### [Task]
Which lines in the records below mention the word "Octaprenylphenol"? Copy each one out.

### [The data]

EMBL GEMs Lactobacillus shenzhenensis LY 73: Cofactor and Prosthetic Group Biosynthesis
Organism: Lactobacillus shenzhenensis LY 73
66 reactions and 40 genes.
The model file names no subsystems; reactions are grouped by the subsystem or pathway that their identifiers have in BiGG, VMH, KEGG or MetaCyc.

1. 4-amino-4-deoxychorismate synthase (ADCS), EC 2.6.1.85
   Chorismate + L-Glutamine => 4-amino-4-deoxychorismate + L-Glutamate  (cytosol)

2. 4-aminobenzoate synthase (ADCL), EC 4.1.3.38
   4-amino-4-deoxychorismate => 4-Aminobenzoate + H+ + Pyruvate  (cytosol)
   Genes: WP_022529200.1

3. Dihydrofolate synthase (DHFS), EC 6.3.2.17
   ATP + Dihydropteroate + L-Glutamate => ADP + 7,8-Dihydrofolate + H+ + Phosphate  (cytosol)
   Genes: WP_022528083.1

4. Dihydrofolate reductase (DHFR), EC 1.5.1.3
   7,8-Dihydrofolate + H+ + Nicotinamide adenine dinucleotide phosphate - reduced <=> Nicotinamide adenine dinucleotide phosphate + 5,6,7,8-Tetrahydrofolate  (cytosol)
   Genes: WP_022528206.1 or WP_022530296.1

5. S-adenosylmethione:2-demthylmenaquinole methyltransferase (menaquinone 8) (AMMQLT8), EC 2.1.1.163
   2-Demethylmenaquinol 8 + S-Adenosyl-L-methionine => S-Adenosyl-L-homocysteine + H+ + Menaquinol 8  (cytosol)

6. Biotin synthase (BTS3r), EC 2.8.1.6
   Dethiobiotin + 2 Sulfur <=> Biotin + Hydrogen sulfide  (cytosol)

7. Chorismate pyruvate lyase (CHRPL), EC 4.1.3.40
   Chorismate => 4-Hydroxybenzoate + Pyruvate  (cytosol)

8. Hydroxybenzoate octaprenyltransferase (HBZOPT), EC 2.5.1.39
   4-Hydroxybenzoate + All-trans-Octaprenyl diphosphate => 3-Octaprenyl-4-hydroxybenzoate + Diphosphate  (cytosol)

9. Octaprenyl-hydroxybenzoate decarboxylase (OPHBDC), EC 4.1.1.98
   3-Octaprenyl-4-hydroxybenzoate + H+ => 2-Octaprenylphenol + CO2  (cytosol)

10. 2-Octaprenylphenol hydroxylase (OPHHX)
   2-Octaprenylphenol + 0.5 O2 => 2-Octaprenyl-6-hydroxyphenol  (cytosol)

11. Glutathione oxidoreductase (GTHOr), EC 1.8.1.7
   Oxidized glutathione + H+ + Nicotinamide adenine dinucleotide phosphate - reduced <=> 2 Reduced glutathione + Nicotinamide adenine dinucleotide phosphate  (cytosol)
   Genes: WP_022528963.1 or WP_022529891.1

12. GTP cyclohydrolase I (GTPCI), EC 3.5.4.16
   GTP + H2O => 2-Amino-4-hydroxy-6-(erythro-1,2,3-trihydroxypropyl)dihydropteridine triphosphate + Formate + H+  (cytosol)

13. Dihydroneopterin triphosphate pyrophosphatase (DNTPPA), EC 3.6.1.67
   2-Amino-4-hydroxy-6-(erythro-1,2,3-trihydroxypropyl)dihydropteridine triphosphate + H2O => Dihydroneopterin monophosphate + H+ + Diphosphate  (cytosol)
   Genes: WP_040536429.1 or WP_081701160.1

14. Dihydroneopterin monophosphate dephosphorylase (DNMPPA), EC 3.6.1.-
   Dihydroneopterin monophosphate + H2O => Dihydroneopterin + Phosphate  (cytosol)
   Genes: WP_081701160.1

15. GTP diphosphokinase (GTPDPK), EC 2.7.6.5
   ATP + GTP => AMP + Guanosine 3'-diphosphate 5'-triphosphate + H+  (cytosol)
   Genes: WP_022528538.1 or WP_040534421.1

16. Guanosine 3'-diphosphate 5'-triphosphate 3'-diphosphatase (GDPTPDP), EC 3.1.7.2
   Guanosine 3'-diphosphate 5'-triphosphate + H2O => GTP + Diphosphate  (cytosol)

17. Isochorismate synthase (ICHORS), EC 5.4.4.2
   Chorismate <=> Isochorismate  (cytosol)

18. Isochorismatase (ICHORT), EC 3.3.2.1
   H2O + Isochorismate => 2,3-Dihydro-2,3-dihydroxybenzoate + Pyruvate  (cytosol)

19. 2,3-dihydro-2,3-dihydroxybenzoate dehydrogenase (DHBD), EC 1.3.1.28
   2,3-Dihydro-2,3-dihydroxybenzoate + Nicotinamide adenine dinucleotide <=> 2,3-Dihydroxybenzoate + H+ + Nicotinamide adenine dinucleotide - reduced  (cytosol)
   Genes: WP_022528164.1

20. 2,3-dihydroxybenzoate adenylate synthase (DHBSr), EC 2.7.7.58
   2,3-Dihydroxybenzoate + ATP => (2,3-Dihydroxybenzoyl)adenylate + Diphosphate  (cytosol)

21. Enterochelin synthase (ENTCS)
   3 (2,3-Dihydroxybenzoyl)adenylate + 3 L-seryl-AMP => 6 AMP + Enterochelin + 9 H+  (cytosol)

22. Isopentenyl-diphosphate D-isomerase (IPDDI), EC 5.3.3.2
   Isopentenyl diphosphate <=> Dimethylallyl diphosphate  (cytosol)
   Genes: WP_022528302.1

23. Dimethylallyltranstransferase (DMATT), EC 2.5.1.1
   Dimethylallyl diphosphate + Isopentenyl diphosphate => Geranyl diphosphate + Diphosphate  (cytosol)
   Genes: WP_022528240.1 or WP_022529238.1

24. Geranyltranstransferase (GRTT), EC 2.5.1.10
   Geranyl diphosphate + Isopentenyl diphosphate => Farnesyl diphosphate + Diphosphate  (cytosol)
   Genes: WP_022528240.1 or WP_022529238.1

25. Octaprenyl pyrophosphate synthase (OCTDPS), EC 2.5.1.90
   Farnesyl diphosphate + 5 Isopentenyl diphosphate => All-trans-Octaprenyl diphosphate + 5 Diphosphate  (cytosol)
   Genes: WP_022528240.1

26. 1,4-dihydroxy-2-naphthoate octaprenyltransferase (DHNAOT)
   1,4-Dihydroxy-2-naphthoate + All-trans-Octaprenyl diphosphate => 2-Demethylmenaquinone 8 + CO2 + H+ + Diphosphate  (cytosol)
   Genes: WP_022528241.1

27. Lipoyl(octanoyl) transferase (LIPOCT)
   H+ + Octanoyl-ACP (n-C8:0ACP) => Acyl carrier protein + Octanoate (protein bound)  (cytosol)

28. Lipoate synthase (LIPOS)
   [4Fe-4S] iron-sulfur cluster + 2 S-Adenosyl-L-methionine + H+ + Nicotinamide adenine dinucleotide + Octanoate (protein bound) => [2Fe-2S] iron-sulfur cluster + 2 5'-Deoxyadenosine + 2 Fe2+ + Lipoate (protein bound) + 2 L-Methionine + Nicotinamide adenine dinucleotide - reduced  (cytosol)

29. Biotin synthase (BTS5)
   [2Fe-2S] iron-sulfur cluster + S-Adenosyl-L-methionine + Dethiobiotin => [2Fe-1S] desulfurated iron-sulfur cluster + Biotin + 5'-Deoxyadenosine + H+ + L-Methionine  (cytosol)

30. ISC [2Fe-2S] regeneration (I2FE2SR)
   [2Fe-1S] desulfurated iron-sulfur cluster + IscS with bound sulfur + IscU scaffold protein => 4 H+ + IscS sulfur acceptor protein + IscU with bound [2Fe-2S] cluster  (cytosol)
   Genes: WP_022528062.1 and WP_040534141.1

31. ISC Cysteine desulfuration (ICYSDS)
   L-Cysteine + IscS sulfur acceptor protein => L-Alanine + IscS with bound sulfur  (cytosol)
   Genes: WP_040534141.1

32. Alanine transaminase (ALATA_L2)
   L-Alanine + Pyridoxal 5'-phosphate => Pyridoxamine 5'-phosphate + Pyruvate  (cytosol)
   Genes: WP_022528043.1

33. Hypothetical enyme (HYPOE), EC 3.1.3.74
   H2O + Pyridoxamine 5'-phosphate => Phosphate + Pyridoxamine  (cytosol)
   Genes: WP_081701192.1

34. Pyridoxamine 5'-phosphate oxidase (PYAM5PO), EC 1.4.3.5
   H2O + O2 + Pyridoxamine 5'-phosphate => Hydrogen peroxide + Ammonium + Pyridoxal 5'-phosphate  (cytosol)

35. D-alanine transaminase (ALATA_D2)
   D-Alanine + Pyridoxal 5'-phosphate => Pyridoxamine 5'-phosphate + Pyruvate  (cytosol)
   Genes: WP_022528043.1

36. Pyridoxal 5-phosphate phosphatase (PYDXPP), EC 3.1.3.74
   H2O + Pyridoxal 5'-phosphate => Phosphate + Pyridoxal  (cytosol)
   Genes: WP_022528454.1 or WP_022530316.1 or WP_022530323.1 or WP_040534411.1 or WP_081701192.1

37. Pyridoxal kinase (PYDXK), EC 2.7.1.35
   ATP + Pyridoxal => ADP + H+ + Pyridoxal 5'-phosphate  (cytosol)

38. ISC [2Fe-2S] Synthesis II (I2FE2SS2)
   Flavin adenine dinucleotide reduced + 2 Fe2+ + 2 IscS with bound sulfur + IscU with bound [2Fe-2S] cluster => Flavin adenine dinucleotide oxidized + 6 H+ + 2 IscS sulfur acceptor protein + IscU with two bound [2Fe-2S] clusters  (cytosol)

39. ISC [4Fe-4S] Reduction (I4FE4SR)
   Flavin adenine dinucleotide reduced + 2 H+ + IscU with two bound [2Fe-2S] clusters => Flavin adenine dinucleotide oxidized + IscU with bound [4Fe-4S] cluster  (cytosol)
   Genes: WP_022528062.1

40. ISC [4Fe-4S] Transfer (I4FE4ST)
   4 H+ + IscU with bound [4Fe-4S] cluster => [4Fe-4S] iron-sulfur cluster + IscU scaffold protein  (cytosol)

41. 5'-deoxyadenosine nuclosidase (5DOAN)
   5'-Deoxyadenosine + H2O => 5'-deoxyribose + Adenine  (cytosol)
   Genes: WP_022528118.1

42. NAD diphosphatase (NADDP), EC 3.6.1.9
   H2O + Nicotinamide adenine dinucleotide => AMP + 2 H+ + NMN  (cytosol)
   Genes: WP_022530497.1

43. Nicotinamide-nucleotide adenylyltransferase (NMNAT), EC 2.7.7.18
   ATP + H+ + NMN => Nicotinamide adenine dinucleotide + Diphosphate  (cytosol)
   Genes: WP_022529180.1

44. NAD kinase (NADK), EC 2.7.1.23
   ATP + Nicotinamide adenine dinucleotide => ADP + H+ + Nicotinamide adenine dinucleotide phosphate  (cytosol)
   Genes: WP_022528539.1

45. NADP phosphatase (NADPPPS), EC 3.1.3.-
   H2O + Nicotinamide adenine dinucleotide phosphate => Nicotinamide adenine dinucleotide + Phosphate  (cytosol)

46. NAD synthase (nh3) (NADS1), EC 6.3.1.5
   ATP + Deamino-NAD+ + Ammonium => AMP + H+ + Nicotinamide adenine dinucleotide + Diphosphate  (cytosol)
   Genes: WP_022530551.1

47. Nicotinamidase (NNAM), EC 3.5.1.19
   H2O + Nicotinamide => Nicotinate + Ammonium  (cytosol)
   Genes: WP_022528666.1

48. Naphthoate synthase (NPHS), EC 4.1.3.36
   O-Succinylbenzoyl-CoA => Coenzyme A + 1,4-Dihydroxy-2-naphthoate  (cytosol)

49. Pantothenate kinase (PNTK), EC 2.7.1.33
   ATP + (R)-Pantothenate => D-4'-Phosphopantothenate + ADP + H+  (cytosol)
   Genes: WP_022530000.1

50. Phosphopantothenate-cysteine ligase (PPNCL2), EC 6.3.2.5
   D-4'-Phosphopantothenate + CTP + L-Cysteine => N-((R)-4-Phosphopantothenoyl)-L-cysteine + CMP + H+ + Diphosphate  (cytosol)
   Genes: WP_022529249.1

51. Phosphopantothenoylcysteine decarboxylase (PPCDC), EC 4.1.1.36
   N-((R)-4-Phosphopantothenoyl)-L-cysteine + H+ => CO2 + Pantetheine 4'-phosphate  (cytosol)
   Genes: WP_022529249.1

52. Pantetheine-phosphate adenylyltransferase (PTPATi), EC 2.7.7.3
   ATP + H+ + Pantetheine 4'-phosphate => Dephospho-CoA + Diphosphate  (cytosol)
   Genes: WP_022528142.1

53. Dephospho-CoA kinase (DPCOAK), EC 2.7.1.24
   ATP + Dephospho-CoA => ADP + Coenzyme A + H+  (cytosol)
   Genes: WP_022527986.1

54. Riboflavin kinase (RBFK), EC 2.7.1.26
   ATP + Riboflavin => ADP + FMN + H+  (cytosol)
   Genes: WP_022530251.1

55. FMN adenylyltransferase (FMNAT), EC 2.7.7.2
   ATP + FMN + H+ => Flavin adenine dinucleotide oxidized + Diphosphate  (cytosol)
   Genes: WP_022530251.1

56. FMN reductase (FMNRx), EC 1.5.1.42
   FMN + H+ + Nicotinamide adenine dinucleotide - reduced => Reduced FMN + Nicotinamide adenine dinucleotide  (cytosol)
   Genes: WP_022528714.1 or WP_022528915.1

57. FMN reductase (FMNRx2), EC 1.5.1.39
   FMN + H+ + Nicotinamide adenine dinucleotide phosphate - reduced => Reduced FMN + Nicotinamide adenine dinucleotide phosphate  (cytosol)
   Genes: WP_022528714.1

58. Ribosylnicotinamide kinase (RNMK), EC 2.7.1.22
   ATP + N Ribosylnicotinamide C11H15N2O5 => ADP + H+ + NMN  (cytosol)
   Genes: WP_022529315.1

59. (L-seryl)adenylate synthase (SERASr)
   ATP + H+ + L-Serine <=> Diphosphate + L-seryl-AMP  (cytosol)
   Genes: WP_051999886.1

60. Thiamine kinase (TMK), EC 2.7.1.89
   ATP + Thiamin => ADP + H+ + Thiamin monophosphate  (cytosol)

61. Thiamine-phosphate kinase (TMPK), EC 2.7.4.16
   ATP + Thiamin monophosphate => ADP + Thiamine diphosphate  (cytosol)

62. Thiamin pyrophosphatase (TDP), EC 3.6.1.15
   H2O + Thiamine diphosphate => H+ + Phosphate + Thiamin monophosphate  (cytosol)
   Genes: WP_022529123.1

63. 2-Methyl-4-amino-5-hydroxymethylpyrimidine diphosphatase (2MAHMP)
   2-Methyl-4-amino-5-hydroxymethylpyrimidine diphosphate + H2O => 4-Amino-2-methyl-5-phosphomethylpyrimidine + H+ + Phosphate  (cytosol)
   Genes: WP_022528454.1 or WP_022529123.1 or WP_022530323.1

64. Phosphomethylpyrimidine kinase (PMPK), EC 2.7.4.7
   4-Amino-2-methyl-5-phosphomethylpyrimidine + ATP => 2-Methyl-4-amino-5-hydroxymethylpyrimidine diphosphate + ADP  (cytosol)
   Genes: WP_022529393.1

65. Pyridoxine 5-phosphate phosphatase (PDXPP), EC 3.1.3.74
   H2O + Pyridoxine 5'-phosphate => Phosphate + Pyridoxine  (cytosol)
   Genes: WP_022530323.1 or WP_040534411.1 or WP_081701192.1

66. Pyridoxine kinase (PYDXNK), EC 2.7.1.35
   ATP + Pyridoxine => ADP + H+ + Pyridoxine 5'-phosphate  (cytosol)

### [Exercise result]
   3-Octaprenyl-4-hydroxybenzoate + H+ => 2-Octaprenylphenol + CO2  (cytosol)
10. 2-Octaprenylphenol hydroxylase (OPHHX)
   2-Octaprenylphenol + 0.5 O2 => 2-Octaprenyl-6-hydroxyphenol  (cytosol)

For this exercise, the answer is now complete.